AI Predicts the Onset of Parkinson’s and Dementia Using Sleep Video Analysis 

A group of scientists in Mount Sinai (Egypt) have developed a machine-learning tool to diagnose a sleep disorder predictive of both Parkinson’s disease and dementia. The system analyzes standard video footage collected in sleep clinics, potentially allowing for earlier detection and intervention strategies for neurodegenerative diseases.  

Sleep Problems Could Signpost Serious Health Concerns Down the Line 

Rapid Eye Movement (REM) sleep behavior disorder (RBM) is a sleep condition that affects approximately 40–100 million people. 

It is characterized by a loss of normal muscle atonia that occurs during REM sleep cycles, causing afflicted individuals to physically act their dreams whilst asleep. This ranges from minor hand gestures to violent thrashing, kicking or punching.  

RBD is a strong predictor of Parkinson’s disease (PD) and dementia, two neurodegenerative diseases caused by synucleinopathy . In fact, studies show that around 97% of people with RBD will develop PD, dementia or multiple system atrophy within 14 years of diagnosis.   

Diagnosing RBD early on enables clinicians and patients to develop risk mitigation plans, years ahead of the onset of neurodegeneration. This is particularly important because, in cases of neurodegeneration, lost brain cells cannot be replaced. While the disease cannot be cured, the best possible outcome is to halt its progression.  

However, this is easier said than done.  

The Challenges of Diagnosing RBD 

Diagnosis of RBD requires patients to undergo a sleep study or video-polysomnogram. During this, a range of data is collected about muscle activity, eye movement, and sleep stages. While effective in collecting necessary diagnostic data, it necessitates access to specialized facilities and involves an overnight stay for the patient.  

Additionally, staff must trawl through the video footage and data to establish indicators of diagnosis. This manual process is not only time-consuming but introduces subjective bias from human interpretation. 

AI Could Carve a Path to Better Diagnose RBD   

So, what can be done to help identify more RBD cases?   

A recent study, published in Annals of Neurology, highlights the possibility of using AI to analyze video-polysomnograms and identify sleep behaviors associated with RBD, assisting doctors in making fast, accurate, and consistent diagnoses. 

Unlike previous AI systems reliant on 3D cameras, which are not standard in clinics, researchers at Mount Sinai designed an AI model to analyze footage from widely used 2D cameras. By incorporating two new features into the model’s analysis, namely movement velocity and magnitude, to the already existing ratio and rate of movement, they significantly enhanced its accuracy. 

The team also compared the AI’s performance when evaluating immobility patterns, finding that a high accuracy rating of 92% was achieved when only short durations of immobility (lasting 0.1–2 seconds) were considered. 

Unpacking the AI Toolkit 

The study outlines a type of model called a nonlinear multilayer perceptron (MLP), a type of feedforward neural network used forsupervised learning tasks, in this instance, for classifying cases as RBD-positive or RBD-negative.  
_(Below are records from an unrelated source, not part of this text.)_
FeS-Cluster-Co-Chaperones (cpd36299) in ModelSEED biochemistry

Synonyms: an [Fe-S cluster biosynthesis co-chaperone]

MetaCyc FeS-Cluster-Co-Chaperones

Formed in:
- Apo-FeS-cluster-proteins + Chap-ATP-Co-chaperone-SP-2Fe2S-Complex <=> Phosphate + 2Fe-2S-proteins + FeS-Cluster-Co-Chaperones + Chap-ADP-apo-SP-Complex (rxn44060)
Consumed in:
- FeS-Cluster-Co-Chaperones + CD-SP-2Fe2S-Complex <=> L-Cysteine-Desulfurases + Co-chaperone-SP-2Fe2S-Complex (rxn42960)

MLP models contain multiple layers that extract patterns in data, the following are the steps involved: 

1. A linear layer applies a straight transformation to an input, which allows the model to learn the importance of each feature and assign ‘weights’ to them.  
2. A rectified linear unit (ReLU) activation function is applied, introducing nonlinearity into the network, and enabling the AI to capture more intricate patterns in the data.  
3. This architecture allows the AI system to capture and extract important sleep behaviors from video footage captured by 2D cameras, enabling accurate and rapid RBD prediction using technology that is already available in sleep clinics (2D cameras). 

Important features of ReLU functions:  

Negative values (like negative voltages or shifts in oscillating data) in ReLU functions are set to zero, which ‘switches off’ some neurons in the network. As a result, the number of active neurons is reduced, meaning that certain noisy features of the data are ignored. This helps to mitigate overfitting, a common problem with deep neural networks. 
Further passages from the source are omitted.